Côté produits, l’Agence Bio note qu’un tiers des œufs coquille vendus en France est désormais un œuf bio (+20%). Le rayon surgelés enregistre la plus forte croissance (+31%), devant les bières (+24%), les produits laitiers hors lait (+18%), l’épicerie et les jus et boissons sans alcool (+16%).

Côté magasins, la grande distribution maintient son hégémonie (55% du marché), devant les magasins spécialisés (28%), la vente directe (11%) et les petits commerçants (6%).

15% d’emplois en plus

Le nombre d’emplois est également au beau fixe, avec une hausse globale de 15% en 2019. Ce qui se traduit par 13% de progression dans les fermes, 16% dans la transformation et 20% dans la distribution.

A mi-chemin de l’objectif français

La consommation tirant la production, la surface cultivée en bio atteint désormais 2,3 millions d’hectares, surfaces en conversion comprises. Ce qui représente 8,5% de la SAU française, cultivés par plus de 47.000 fermes. Si ce résultat a doublé en 5 ans, il reste toutefois insuffisant pour atteindre l’objectif de 15% de SAU en 2022 fixé par le plan gouvernemental Ambition Bio. La Commission européenne vise quant à elle 25% de la SAU de l’UE en bio en 2030.

Le taux d’importations reste par ailleurs stable, à 33,1% en 2019 contre 33,7% en 2018.

Trio habituel

Les trois grandes régions productrices restent l’Occitanie (10.663 fermes), la Nouvelle-Aquitaine (6.996) et Auvergne Rhône-Alpes (6.581).

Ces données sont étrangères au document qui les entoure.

PMC9013323-13577 2022 685 MOESM9 ESM.docx-6-DDR2 DDR2
Homo sapiens, Enrichr library Rummagene kinases

Study: PMC9013323
Set type: gene sets mined from supplementary tables of open-access papers
Resource: https://rummagene.com/

Genes (51):
ACACB ADD1 ADGRL4 AMOTL2 CCDC141 CLDN5 CYP4B1 CYP4X1 DENND2A EMCN ERG FZD4 GNAI1 GSTM1 GSTM5 GYS1 HMGCLL1 HOXA2 HOXA5 HTR1F HYAL1 IGFBP1 LIFR LRRN3 MARCO
MESP1 MMRN2 MRAS MYO16 NIPSNAP3A NIPSNAP3B NPR1 OGN PCDH19 PGAP4 PLPP1 PTPN5 RASIP1 SAA1 SAA2 SLC16A7 SMIM10L1 SPP2 SPTBN1 SRPX SYNE3 TBX15 TESC TSPAN7 VIP
WDR3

Mais les zones les moins bien loties enregistrent de forts taux de croissance (en nombre d’hectares): +54% en outre-mer, +38% en Ile-de-France et +35% dans le Centre Val-de-Loire.

Des aides en berne

Du côté des aides, le moral est moins bon. «L’année 2019 a été très difficile, avec l’arrêt des aides au maintien dans la quasi-totalité des régions et des paiements pour services environnementaux non dotés d’enveloppe budgétaire suffisante, en particulier dans le Grand Est», note Philippe Henry, producteur bio en polyculture élevage à Vallois (Meurthe-et-Moselle).

Mauvaise nouvelle pour l’agriculture bio, la région Bretagne a demandé, le 9 juillet, à gérer les aides directes relevant du premier pilier de la politique agricole commune, comme c’est le cas en Wallonie et aux Pays-de-Galles. Jusqu’à présent, seules les aides au développement rural (2ème pilier) relèvent de leur compétence en France. La résolution de l’assemblée régionale a été adoptée par 53 votes pour et 30 contre. Une décision qui pourrait favoriser l’agriculture industrielle, très développée en Bretagne.